Stored items from a collection:
Path2Models BMID000000141843: Fatty acid biosynthesis
Organism: Clostridium botulinum (strain Loch Maree / Type A3)
44 reactions and 13 genes.
The model assigns no subsystems; reactions are grouped by the KEGG pathway of their KEGG reaction. Arrows are two-way because the pipeline did not curate directions.

1. Hexadecanoyl-[acyl-carrier protein]:malonyl-CoA C-acyltransferase(decarboxylating, oxoacyl- and enoyl-reducing) (MNXR1835_i), EC 1.3.1.9, 2.3.1.86
   H(+) + NADH(2-) + trans-Hexadec-2-enoyl-[acp] <=> NAD(+) + palmitoyl-[acyl-carrier protein]  (intracellular)
   Genes: CLK_3075
   KEGG R04969

2. R07762 (MNXR36453_i), EC 2.3.1.179, 2.3.1.199, 2.3.1.41
   CO(2) + 3-Oxostearoyl-[acp] + holo-[acyl-carrier protein] <=> carboxyacetyl-[acyl-carrier protein] + palmitoyl-[acyl-carrier protein]  (intracellular)
   Genes: CLK_3072
   KEGG R07762

3. Hexadecanoyl-[acyl-carrier protein:malonyl-CoA C-acyltransferase(decarboxylating, oxoacyl- and enoyl-reducing and thioester-hydrolysing) (MNXR1836_i), EC 1.3.1.10, 2.3.1.85
   H(+) + trans-Hexadec-2-enoyl-[acp] + NADPH <=> NADP(+) + palmitoyl-[acyl-carrier protein]  (intracellular)
   Genes: CLK_3075
   KEGG R04970

4. R07763 (MNXR192_i), EC 1.1.1.100
   H(+) + 3-Oxostearoyl-[acp] + NADPH <=> 3-Hydroxyoctadecanoyl-[acp] + NADP(+)  (intracellular)
   Genes: CLK_3073 or CLK_3713
   KEGG R07763

5. R07764 (MNXR148_i), EC 4.2.1.134
   H2O + (2E)-Octadecenoyl-[acp] <=> 3-Hydroxyoctadecanoyl-[acp]  (intracellular)
   Genes: CLK_3070
   KEGG R07764

6. (3R)-3-Hydroxypalmitoyl-[acyl-carrier-protein]:NADP+ oxidoreductase (MNXR190_i), EC 1.1.1.100, 2.3.1.85, 2.3.1.86
   H(+) + 3-oxopalmitoyl-[acyl-carrier protein] + NADPH <=> (3R)-3-Hydroxypalmitoyl-[acyl-carrier protein] + NADP(+)  (intracellular)
   Genes: CLK_3073 or CLK_3713
   KEGG R04543

7. (3R)-3-Hydroxypalmitoyl-[acyl-carrier-protein] hydro-lyase (MNXR146_i), EC 2.3.1.85, 2.3.1.86, 4.2.1.59, 4.2.1.61
   H2O + trans-Hexadec-2-enoyl-[acp] <=> (3R)-3-Hydroxypalmitoyl-[acyl-carrier protein]  (intracellular)
   Genes: CLK_3070
   KEGG R04544

8. (3R)-3-Hydroxytetradecanoyl-[acyl-carrier-protein]:NADP+ oxidoreductase (MNXR188_i), EC 1.1.1.100, 2.3.1.85, 2.3.1.86
   H(+) + 3-Oxotetradecanoyl-[acp] + NADPH <=> (3R)-3-Hydroxytetradecanoyl-[acyl-carrier protein] + NADP(+)  (intracellular)
   Genes: CLK_3073 or CLK_3713
   KEGG R04566

9. (3R)-3-Hydroxypalmitoyl-[acyl-carrier-protein] hydro-lyase (MNXR144_i), EC 2.3.1.85, 2.3.1.86, 4.2.1.59, 4.2.1.61
   H2O + trans-Tetradec-2-enoyl-[acp] <=> (3R)-3-Hydroxytetradecanoyl-[acyl-carrier protein]  (intracellular)
   Genes: CLK_3070
   KEGG R04568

▶ **WHAT YOU NEED TO DO**
Go line by line through the records above and copy each one containing "NADPH".

▶ **TASK ANSWER**
   H(+) + trans-Hexadec-2-enoyl-[acp] + NADPH <=> NADP(+) + palmitoyl-[acyl-carrier protein]  (intracellular)
   H(+) + 3-Oxostearoyl-[acp] + NADPH <=> 3-Hydroxyoctadecanoyl-[acp] + NADP(+)  (intracellular)
   H(+) + 3-oxopalmitoyl-[acyl-carrier protein] + NADPH <=> (3R)-3-Hydroxypalmitoyl-[acyl-carrier protein] + NADP(+)  (intracellular)
   H(+) + 3-Oxotetradecanoyl-[acp] + NADPH <=> (3R)-3-Hydroxytetradecanoyl-[acyl-carrier protein] + NADP(+)  (intracellular)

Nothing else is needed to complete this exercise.